**HOW TO COMPLETE THIS TASK**: Every line of the material below that holds the string "Escherichia" should be copied.

○ ○ ○ ○

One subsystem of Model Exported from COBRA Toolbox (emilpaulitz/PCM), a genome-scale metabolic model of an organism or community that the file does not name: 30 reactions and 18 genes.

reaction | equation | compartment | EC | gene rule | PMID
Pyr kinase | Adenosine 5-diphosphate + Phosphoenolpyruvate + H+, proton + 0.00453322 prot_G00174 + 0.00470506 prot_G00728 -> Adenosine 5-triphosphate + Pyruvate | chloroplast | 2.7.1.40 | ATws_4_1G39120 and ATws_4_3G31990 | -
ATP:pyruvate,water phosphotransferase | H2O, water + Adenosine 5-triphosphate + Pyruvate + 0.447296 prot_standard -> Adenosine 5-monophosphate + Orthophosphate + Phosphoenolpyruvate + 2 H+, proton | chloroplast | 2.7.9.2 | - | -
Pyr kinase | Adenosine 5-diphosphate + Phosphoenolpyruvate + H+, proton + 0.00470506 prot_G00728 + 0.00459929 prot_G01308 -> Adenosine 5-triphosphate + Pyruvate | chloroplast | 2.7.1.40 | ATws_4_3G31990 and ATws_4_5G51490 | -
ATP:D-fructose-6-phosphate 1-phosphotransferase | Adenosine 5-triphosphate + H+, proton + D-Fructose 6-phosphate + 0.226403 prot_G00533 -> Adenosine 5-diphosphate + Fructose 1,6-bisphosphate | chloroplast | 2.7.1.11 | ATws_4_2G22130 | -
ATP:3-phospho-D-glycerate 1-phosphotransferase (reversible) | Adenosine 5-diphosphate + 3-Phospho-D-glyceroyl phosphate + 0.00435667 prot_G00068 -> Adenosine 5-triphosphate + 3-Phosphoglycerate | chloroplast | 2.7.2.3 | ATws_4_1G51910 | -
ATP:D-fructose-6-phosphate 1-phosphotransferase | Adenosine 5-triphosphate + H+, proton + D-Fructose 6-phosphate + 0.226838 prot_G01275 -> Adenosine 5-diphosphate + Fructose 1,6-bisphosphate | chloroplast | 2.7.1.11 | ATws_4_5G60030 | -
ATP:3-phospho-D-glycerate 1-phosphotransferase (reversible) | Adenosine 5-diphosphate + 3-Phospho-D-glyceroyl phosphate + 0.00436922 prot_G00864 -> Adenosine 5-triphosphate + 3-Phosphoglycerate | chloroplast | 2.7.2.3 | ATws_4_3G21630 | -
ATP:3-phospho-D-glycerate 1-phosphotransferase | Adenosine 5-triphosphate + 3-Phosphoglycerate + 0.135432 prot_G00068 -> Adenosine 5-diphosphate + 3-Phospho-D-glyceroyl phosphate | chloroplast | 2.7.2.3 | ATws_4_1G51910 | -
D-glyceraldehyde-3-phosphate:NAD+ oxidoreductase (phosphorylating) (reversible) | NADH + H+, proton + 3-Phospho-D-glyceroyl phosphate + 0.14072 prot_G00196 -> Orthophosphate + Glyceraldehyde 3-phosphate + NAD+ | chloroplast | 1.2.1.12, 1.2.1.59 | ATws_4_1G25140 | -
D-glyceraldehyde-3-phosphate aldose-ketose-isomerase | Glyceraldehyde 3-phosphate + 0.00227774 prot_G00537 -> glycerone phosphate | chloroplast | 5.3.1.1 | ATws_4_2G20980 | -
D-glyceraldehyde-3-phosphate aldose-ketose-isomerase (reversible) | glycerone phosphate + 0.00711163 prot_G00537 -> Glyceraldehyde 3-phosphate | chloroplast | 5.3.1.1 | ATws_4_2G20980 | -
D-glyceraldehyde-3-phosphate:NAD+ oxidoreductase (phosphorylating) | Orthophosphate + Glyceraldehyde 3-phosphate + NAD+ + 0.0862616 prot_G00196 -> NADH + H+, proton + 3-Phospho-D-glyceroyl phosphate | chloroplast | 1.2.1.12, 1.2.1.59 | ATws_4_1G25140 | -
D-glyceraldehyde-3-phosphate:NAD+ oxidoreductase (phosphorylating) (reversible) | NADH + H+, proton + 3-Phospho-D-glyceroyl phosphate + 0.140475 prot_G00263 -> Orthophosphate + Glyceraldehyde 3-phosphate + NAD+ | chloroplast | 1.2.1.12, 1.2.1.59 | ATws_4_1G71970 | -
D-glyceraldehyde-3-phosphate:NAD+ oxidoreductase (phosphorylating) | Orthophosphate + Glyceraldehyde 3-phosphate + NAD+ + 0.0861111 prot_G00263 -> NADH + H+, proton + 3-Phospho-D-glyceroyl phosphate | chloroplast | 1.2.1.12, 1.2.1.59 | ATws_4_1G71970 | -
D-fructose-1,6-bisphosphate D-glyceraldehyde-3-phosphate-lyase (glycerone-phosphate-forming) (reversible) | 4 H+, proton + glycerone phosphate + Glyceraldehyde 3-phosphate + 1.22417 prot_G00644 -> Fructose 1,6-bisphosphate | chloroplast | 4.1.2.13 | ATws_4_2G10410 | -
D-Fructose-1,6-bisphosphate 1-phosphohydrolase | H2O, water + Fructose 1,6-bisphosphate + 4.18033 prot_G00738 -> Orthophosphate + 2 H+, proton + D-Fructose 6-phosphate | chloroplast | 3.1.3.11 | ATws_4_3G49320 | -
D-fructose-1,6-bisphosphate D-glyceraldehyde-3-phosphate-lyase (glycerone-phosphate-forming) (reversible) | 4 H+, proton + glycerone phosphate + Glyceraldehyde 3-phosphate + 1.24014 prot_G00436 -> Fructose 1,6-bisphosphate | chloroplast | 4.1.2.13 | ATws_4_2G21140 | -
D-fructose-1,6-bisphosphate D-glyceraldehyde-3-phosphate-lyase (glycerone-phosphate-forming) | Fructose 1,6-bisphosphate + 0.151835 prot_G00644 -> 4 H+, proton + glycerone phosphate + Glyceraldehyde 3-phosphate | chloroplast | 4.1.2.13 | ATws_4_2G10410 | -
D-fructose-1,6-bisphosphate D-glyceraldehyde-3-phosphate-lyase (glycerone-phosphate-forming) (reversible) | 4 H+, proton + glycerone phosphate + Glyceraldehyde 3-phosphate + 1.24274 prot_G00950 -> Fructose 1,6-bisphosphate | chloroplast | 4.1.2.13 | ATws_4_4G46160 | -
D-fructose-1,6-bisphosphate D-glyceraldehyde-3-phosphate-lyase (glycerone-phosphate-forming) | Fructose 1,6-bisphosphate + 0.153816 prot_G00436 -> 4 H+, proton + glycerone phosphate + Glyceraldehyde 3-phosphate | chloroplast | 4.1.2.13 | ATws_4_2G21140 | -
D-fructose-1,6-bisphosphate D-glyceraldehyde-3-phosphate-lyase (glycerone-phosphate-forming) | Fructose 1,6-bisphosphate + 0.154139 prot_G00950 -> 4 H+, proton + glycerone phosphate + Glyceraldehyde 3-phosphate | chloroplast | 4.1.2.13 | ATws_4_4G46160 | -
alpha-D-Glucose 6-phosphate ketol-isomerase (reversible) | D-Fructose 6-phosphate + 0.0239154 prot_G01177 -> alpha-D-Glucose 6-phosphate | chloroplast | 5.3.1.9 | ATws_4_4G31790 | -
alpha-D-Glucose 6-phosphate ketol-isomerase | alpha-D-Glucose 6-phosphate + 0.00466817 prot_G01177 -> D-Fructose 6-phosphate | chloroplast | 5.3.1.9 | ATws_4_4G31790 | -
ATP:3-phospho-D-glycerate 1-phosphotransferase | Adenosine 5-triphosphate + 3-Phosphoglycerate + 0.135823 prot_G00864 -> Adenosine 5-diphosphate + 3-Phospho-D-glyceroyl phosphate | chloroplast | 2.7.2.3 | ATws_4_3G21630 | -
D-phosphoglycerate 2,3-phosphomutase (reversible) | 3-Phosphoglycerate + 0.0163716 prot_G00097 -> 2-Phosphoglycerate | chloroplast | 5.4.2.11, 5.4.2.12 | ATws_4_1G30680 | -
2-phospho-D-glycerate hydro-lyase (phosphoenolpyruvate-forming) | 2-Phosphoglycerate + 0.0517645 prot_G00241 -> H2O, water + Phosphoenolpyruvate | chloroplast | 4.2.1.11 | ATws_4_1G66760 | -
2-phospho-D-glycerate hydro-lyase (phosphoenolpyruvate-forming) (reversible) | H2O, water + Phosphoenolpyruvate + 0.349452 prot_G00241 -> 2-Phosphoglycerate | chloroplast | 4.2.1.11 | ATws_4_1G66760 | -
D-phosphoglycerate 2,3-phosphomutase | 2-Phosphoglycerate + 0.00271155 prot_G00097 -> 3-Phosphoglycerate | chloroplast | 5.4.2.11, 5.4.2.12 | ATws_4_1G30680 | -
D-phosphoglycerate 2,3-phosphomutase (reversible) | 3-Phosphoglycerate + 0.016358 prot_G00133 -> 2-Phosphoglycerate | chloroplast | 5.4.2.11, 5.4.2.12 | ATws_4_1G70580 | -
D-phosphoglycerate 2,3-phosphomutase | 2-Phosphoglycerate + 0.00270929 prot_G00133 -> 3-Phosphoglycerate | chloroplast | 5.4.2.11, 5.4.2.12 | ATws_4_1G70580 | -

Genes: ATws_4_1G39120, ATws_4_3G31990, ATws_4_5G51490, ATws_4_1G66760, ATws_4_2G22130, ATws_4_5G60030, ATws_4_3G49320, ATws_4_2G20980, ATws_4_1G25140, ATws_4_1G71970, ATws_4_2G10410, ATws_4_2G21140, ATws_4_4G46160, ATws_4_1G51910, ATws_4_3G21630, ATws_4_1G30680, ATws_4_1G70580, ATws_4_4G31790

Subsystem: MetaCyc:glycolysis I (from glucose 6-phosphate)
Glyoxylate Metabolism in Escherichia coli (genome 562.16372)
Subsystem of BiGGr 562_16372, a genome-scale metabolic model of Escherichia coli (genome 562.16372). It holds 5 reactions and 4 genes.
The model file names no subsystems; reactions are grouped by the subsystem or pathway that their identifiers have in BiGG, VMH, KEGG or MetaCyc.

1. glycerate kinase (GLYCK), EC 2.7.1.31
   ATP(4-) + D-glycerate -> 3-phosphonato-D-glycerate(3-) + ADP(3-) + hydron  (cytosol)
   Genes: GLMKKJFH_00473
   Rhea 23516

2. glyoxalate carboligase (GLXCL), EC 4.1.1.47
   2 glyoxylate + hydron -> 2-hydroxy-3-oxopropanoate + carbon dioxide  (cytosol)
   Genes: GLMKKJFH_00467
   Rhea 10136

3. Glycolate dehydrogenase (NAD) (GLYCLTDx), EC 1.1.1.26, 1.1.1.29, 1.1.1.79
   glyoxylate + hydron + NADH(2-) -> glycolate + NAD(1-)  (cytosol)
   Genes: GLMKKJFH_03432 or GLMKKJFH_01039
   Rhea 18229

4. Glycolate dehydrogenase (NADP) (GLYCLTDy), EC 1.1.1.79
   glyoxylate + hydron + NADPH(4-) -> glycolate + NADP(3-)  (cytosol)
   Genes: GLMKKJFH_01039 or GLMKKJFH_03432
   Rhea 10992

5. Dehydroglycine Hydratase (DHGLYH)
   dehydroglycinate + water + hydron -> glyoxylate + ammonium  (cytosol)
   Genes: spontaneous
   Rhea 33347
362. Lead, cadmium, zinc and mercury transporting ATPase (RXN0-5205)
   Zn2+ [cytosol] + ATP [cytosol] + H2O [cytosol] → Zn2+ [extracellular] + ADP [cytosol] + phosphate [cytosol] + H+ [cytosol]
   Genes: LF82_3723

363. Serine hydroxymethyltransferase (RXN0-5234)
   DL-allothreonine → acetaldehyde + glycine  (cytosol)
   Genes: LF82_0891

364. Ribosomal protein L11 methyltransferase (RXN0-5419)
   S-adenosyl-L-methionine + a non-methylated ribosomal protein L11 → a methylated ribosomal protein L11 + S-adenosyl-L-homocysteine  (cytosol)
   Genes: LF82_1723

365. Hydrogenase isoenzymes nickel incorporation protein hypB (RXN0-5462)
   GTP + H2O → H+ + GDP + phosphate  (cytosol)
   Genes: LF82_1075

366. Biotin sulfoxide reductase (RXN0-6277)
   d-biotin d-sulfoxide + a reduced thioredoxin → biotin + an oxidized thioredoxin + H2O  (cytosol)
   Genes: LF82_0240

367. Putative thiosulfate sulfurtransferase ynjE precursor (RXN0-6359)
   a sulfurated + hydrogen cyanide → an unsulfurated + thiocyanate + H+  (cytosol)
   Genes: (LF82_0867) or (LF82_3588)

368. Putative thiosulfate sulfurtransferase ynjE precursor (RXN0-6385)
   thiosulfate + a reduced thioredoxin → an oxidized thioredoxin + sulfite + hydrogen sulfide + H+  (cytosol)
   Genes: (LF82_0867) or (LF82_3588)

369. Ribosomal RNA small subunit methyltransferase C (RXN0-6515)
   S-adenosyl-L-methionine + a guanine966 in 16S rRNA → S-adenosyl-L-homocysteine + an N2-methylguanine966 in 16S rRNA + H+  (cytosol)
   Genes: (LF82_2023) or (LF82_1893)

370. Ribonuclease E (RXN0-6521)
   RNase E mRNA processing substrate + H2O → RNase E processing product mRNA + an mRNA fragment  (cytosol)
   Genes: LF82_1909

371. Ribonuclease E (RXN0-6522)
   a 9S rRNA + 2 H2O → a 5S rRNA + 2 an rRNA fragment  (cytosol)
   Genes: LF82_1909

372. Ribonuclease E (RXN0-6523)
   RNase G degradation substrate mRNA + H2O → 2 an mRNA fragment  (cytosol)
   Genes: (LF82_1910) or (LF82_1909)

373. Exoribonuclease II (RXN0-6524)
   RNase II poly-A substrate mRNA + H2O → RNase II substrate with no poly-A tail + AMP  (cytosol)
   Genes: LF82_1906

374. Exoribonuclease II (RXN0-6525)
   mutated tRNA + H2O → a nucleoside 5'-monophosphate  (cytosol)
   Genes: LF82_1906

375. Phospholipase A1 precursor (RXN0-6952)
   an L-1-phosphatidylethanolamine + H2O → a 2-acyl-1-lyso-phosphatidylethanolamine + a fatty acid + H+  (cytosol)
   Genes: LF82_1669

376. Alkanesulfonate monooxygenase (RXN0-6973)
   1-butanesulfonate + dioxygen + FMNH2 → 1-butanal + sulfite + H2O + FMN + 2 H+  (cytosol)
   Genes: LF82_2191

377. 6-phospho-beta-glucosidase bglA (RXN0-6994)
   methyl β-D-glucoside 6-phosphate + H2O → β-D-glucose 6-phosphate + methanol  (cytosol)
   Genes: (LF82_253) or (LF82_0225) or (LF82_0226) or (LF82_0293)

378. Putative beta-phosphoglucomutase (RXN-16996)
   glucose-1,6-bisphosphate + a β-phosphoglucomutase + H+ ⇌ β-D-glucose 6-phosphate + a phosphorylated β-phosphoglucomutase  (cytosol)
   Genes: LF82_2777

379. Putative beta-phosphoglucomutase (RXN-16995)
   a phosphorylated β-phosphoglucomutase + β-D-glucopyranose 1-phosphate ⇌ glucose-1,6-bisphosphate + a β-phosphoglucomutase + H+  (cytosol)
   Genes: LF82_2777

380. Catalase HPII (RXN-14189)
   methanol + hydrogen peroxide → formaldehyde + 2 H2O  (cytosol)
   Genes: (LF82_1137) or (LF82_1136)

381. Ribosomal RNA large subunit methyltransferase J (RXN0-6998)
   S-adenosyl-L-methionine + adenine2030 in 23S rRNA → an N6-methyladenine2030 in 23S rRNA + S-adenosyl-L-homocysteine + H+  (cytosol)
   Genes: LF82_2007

○ ○ ○ ○

**OUTPUT FOR THIS EXERCISE**:
Glyoxylate Metabolism in Escherichia coli (genome 562.16372)
Subsystem of BiGGr 562_16372, a genome-scale metabolic model of Escherichia coli (genome 562.16372). It holds 5 reactions and 4 genes.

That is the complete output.